* **Task**:
What lines in the material hold the string "beta"? Copy out each of them.

* **Raw data**:
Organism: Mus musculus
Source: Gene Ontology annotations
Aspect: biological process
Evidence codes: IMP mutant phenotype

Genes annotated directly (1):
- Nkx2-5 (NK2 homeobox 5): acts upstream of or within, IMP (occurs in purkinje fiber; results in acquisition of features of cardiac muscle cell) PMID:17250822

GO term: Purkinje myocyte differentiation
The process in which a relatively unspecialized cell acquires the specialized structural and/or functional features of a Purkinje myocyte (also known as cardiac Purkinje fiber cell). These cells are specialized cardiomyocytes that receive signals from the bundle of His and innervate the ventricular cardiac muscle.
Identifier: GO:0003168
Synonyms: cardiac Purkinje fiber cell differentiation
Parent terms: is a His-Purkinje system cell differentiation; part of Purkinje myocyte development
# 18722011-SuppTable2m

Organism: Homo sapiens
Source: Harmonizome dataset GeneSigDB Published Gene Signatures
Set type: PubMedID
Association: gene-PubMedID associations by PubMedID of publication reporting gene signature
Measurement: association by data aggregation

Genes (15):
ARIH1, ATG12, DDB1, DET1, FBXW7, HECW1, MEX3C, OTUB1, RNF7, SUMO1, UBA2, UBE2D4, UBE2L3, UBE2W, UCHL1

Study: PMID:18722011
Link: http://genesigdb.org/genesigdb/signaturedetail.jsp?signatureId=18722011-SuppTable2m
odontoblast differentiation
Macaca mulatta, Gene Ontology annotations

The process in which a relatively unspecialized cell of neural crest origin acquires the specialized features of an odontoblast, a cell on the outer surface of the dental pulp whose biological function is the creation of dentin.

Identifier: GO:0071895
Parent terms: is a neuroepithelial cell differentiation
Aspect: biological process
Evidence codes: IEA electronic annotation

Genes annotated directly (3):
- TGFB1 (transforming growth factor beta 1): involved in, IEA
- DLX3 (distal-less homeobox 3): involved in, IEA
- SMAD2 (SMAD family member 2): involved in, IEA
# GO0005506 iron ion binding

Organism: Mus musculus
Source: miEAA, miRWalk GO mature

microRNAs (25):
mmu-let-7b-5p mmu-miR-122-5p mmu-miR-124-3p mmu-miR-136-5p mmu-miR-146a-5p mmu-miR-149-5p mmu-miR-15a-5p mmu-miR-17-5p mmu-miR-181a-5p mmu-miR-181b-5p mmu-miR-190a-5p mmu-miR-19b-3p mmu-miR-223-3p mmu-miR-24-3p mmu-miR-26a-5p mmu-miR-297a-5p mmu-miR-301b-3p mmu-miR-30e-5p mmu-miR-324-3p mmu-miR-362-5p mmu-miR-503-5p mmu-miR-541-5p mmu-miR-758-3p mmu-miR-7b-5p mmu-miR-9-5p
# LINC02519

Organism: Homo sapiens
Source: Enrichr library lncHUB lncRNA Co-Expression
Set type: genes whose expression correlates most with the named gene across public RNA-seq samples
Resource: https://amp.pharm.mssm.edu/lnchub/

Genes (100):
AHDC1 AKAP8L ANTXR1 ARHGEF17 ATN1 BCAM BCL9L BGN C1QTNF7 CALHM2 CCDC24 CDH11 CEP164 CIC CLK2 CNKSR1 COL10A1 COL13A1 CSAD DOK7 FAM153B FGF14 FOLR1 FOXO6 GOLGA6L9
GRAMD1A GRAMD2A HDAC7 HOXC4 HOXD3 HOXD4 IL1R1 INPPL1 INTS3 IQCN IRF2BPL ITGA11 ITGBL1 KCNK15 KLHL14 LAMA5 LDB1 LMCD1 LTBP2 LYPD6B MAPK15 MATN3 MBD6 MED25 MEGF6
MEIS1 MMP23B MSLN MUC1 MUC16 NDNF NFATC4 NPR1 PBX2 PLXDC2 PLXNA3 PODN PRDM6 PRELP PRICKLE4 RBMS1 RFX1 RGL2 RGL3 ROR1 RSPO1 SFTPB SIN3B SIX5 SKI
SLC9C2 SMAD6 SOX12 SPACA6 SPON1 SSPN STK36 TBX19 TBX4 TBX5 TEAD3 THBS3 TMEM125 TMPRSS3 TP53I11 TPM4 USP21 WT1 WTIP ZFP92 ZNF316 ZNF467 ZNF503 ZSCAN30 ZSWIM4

==

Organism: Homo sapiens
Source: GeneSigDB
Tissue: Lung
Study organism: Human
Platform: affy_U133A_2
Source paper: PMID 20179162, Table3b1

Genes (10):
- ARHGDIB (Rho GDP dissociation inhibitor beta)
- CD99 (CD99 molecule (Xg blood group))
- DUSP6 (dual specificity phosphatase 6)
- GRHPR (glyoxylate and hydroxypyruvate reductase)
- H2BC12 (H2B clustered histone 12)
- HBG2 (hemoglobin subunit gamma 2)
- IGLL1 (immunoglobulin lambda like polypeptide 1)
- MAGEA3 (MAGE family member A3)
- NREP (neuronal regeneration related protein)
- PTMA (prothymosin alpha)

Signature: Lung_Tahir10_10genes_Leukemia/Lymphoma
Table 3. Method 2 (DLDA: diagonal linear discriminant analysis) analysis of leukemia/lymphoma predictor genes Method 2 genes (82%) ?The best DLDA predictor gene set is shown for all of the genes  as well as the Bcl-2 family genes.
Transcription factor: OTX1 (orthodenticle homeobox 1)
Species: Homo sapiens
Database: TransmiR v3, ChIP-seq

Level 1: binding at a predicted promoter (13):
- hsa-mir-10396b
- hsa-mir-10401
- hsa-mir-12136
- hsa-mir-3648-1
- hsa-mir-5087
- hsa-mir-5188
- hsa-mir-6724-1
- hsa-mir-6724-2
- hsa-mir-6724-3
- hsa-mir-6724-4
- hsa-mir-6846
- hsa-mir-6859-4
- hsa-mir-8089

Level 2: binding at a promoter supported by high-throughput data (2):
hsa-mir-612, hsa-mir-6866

* **Answer to the exercise**:
- TGFB1 (transforming growth factor beta 1): involved in, IEA
- ARHGDIB (Rho GDP dissociation inhibitor beta)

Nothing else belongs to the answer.